With the recent launch of new TCL Google TV models as well as the latest Google Chromecast with Google TV, there's no question the Google TV is here in a big way. First seen as a successor to Android TV, the new Google TV platform is more than just a new name. It's a slicker, more intuitive, more capable operating system for your smart TV, bringing more capability to TVs and seating smart TVs more firmly at the center of the Google ecosystem.
With both Google TV models and Android TV devices on the market this year, it's worth asking, what's the difference? Google TV brings with it a number of new features and capabilities, so let's run down the specifics.
What is Google TV?
Starting with the Chromecast with Google TV in 2020, Google TV has emerged as the new TV operating system from Google, and has since shown up on smart TVs and other Android streaming devices. If you thought Google TV would just replace Android TV, you were wrong. They now kind of exist side-by-side — and a new Google TV update is cleaning things up.
Anyone who would call Google TV the replacement for Android TV is also being a bit imprecise, though. Google TV is more of a rebranding, since the underlying software is still Android.
That also means that a lot of the core functionality you enjoyed with Android TV is still available on Google TV products. The broad selection of apps available through the Google Play Store is still offered for Google TV sets. And the unique functionality of built-in Google Chromecast hasn't gone anywhere either, making it dead simple to share content from phones, tablets and laptops to your smart TV.
Google TV vs. Android TV: The biggest changes
What has changed? Google has refined the Android TV experience with a greater emphasis on personalized content, tailored recommendations, and functionality that extends beyond the TV and living room, letting you use the smart TV as a hub for your entire house full of connected devices.
The biggest change is the interface, starting with the home screen. Instead of an experience focused on apps — such as Android TV's older interface which use row upon row of apps and content suggestions — the new Google TV interface puts content first.
A large image on the home screen showcases highlighted recommendations, cycling through movies and shows with big, beautiful proportional photos. These recommendations are drawn from your own preferences, pulled from the streaming services you use, the shows you watch, and some predictive magic from Google.
Compared to the older Android interface, which offered the scrolling menu of row after row of apps and app specific content recommendations, the new Google TV interface looks much cleaner, and easier for finding something to watch without having to browse app by app.
Some of these differences may not be long lived, however. Android TVs are getting updates that tweak the appearance to look and function a little more like Google TV. These differences may not roll out all at once, and the timing may vary by manufacturer and even model. Regardless, the evolution of Android TV continues, with Google TV being the next major step.
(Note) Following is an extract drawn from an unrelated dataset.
Beta-alanine metabolism in Blautia nov ERR2230064
Subsystem of AGORA2 Blautia nov ERR2230064, a genome-scale metabolic model of Blautia nov ERR2230064, version 2.01. It holds 3 reactions and 2 genes.

- 4-Aminobutanal + Water + Nicotinamide adenine dinucleotide -> 4-Aminobutanoate + 2 proton + Nicotinamide adenine dinucleotide - reduced in the cytosol. Aminobutyraldehyde Dehydrogenase (EC 1.2.1.-, 1.2.1.19, 1.2.1.3), encoded by ERR2230064.contigs.RAST.CDS.842 or ERR2230064.contigs.RAST.CDS.496. Rhea 19108; KEGG R02549; MetaNetX MNXR95191.
- 4-Aminobutanal + Water + Nicotinamide adenine dinucleotide phosphate <-> 4-Aminobutanoate + 2 proton + Nicotinamide adenine dinucleotide phosphate - reduced in the cytosol. 4-Aminobutyraldehyde:nad[c]+ oxidoreductase (EC 1.2.1.3), encoded by ERR2230064.contigs.RAST.CDS.496 or ERR2230064.contigs.RAST.CDS.842. MetaNetX MNXR14923.
- beta-Aminopropion aldehyde + Water + Nicotinamide adenine dinucleotide -> beta-alanine + 2 proton + Nicotinamide adenine dinucleotide - reduced in the cytosol. Beta-Aminopropion Aldehyde:NAD+ Oxidoreductase, encoded by ERR2230064.contigs.RAST.CDS.496 or ERR2230064.contigs.RAST.CDS.842. MetaNetX MNXR95891.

The largest functional changes brought with Google TV is an emphasis on live TV programming, with an entire tab dedicated to live TV. Pulling from live content sources such as YouTube TV and Sling TV, you get a large on-screen channel guide showing you live content that is in progress, as opposed to on-demand streaming options that can be viewed at any time.
With both YouTube TV and Sling TV — two of the best cable TV replacements — offering dozens of live channels, this guide gives you a great way of scanning through the live sports, news, shows, movies that are being "broadcast" at the moment.
It's a way to highlight YouTube TV's cable-like services, but also an improvement in browsing and engaging with content as live TV takes a place at the table in today's connected TV environment. Other live TV services will likely be added to this channel guide over time.
Taking advantage of Google's large ecosystem of devices and connected apps, you can use an Android phone as a remote control for your Google TV.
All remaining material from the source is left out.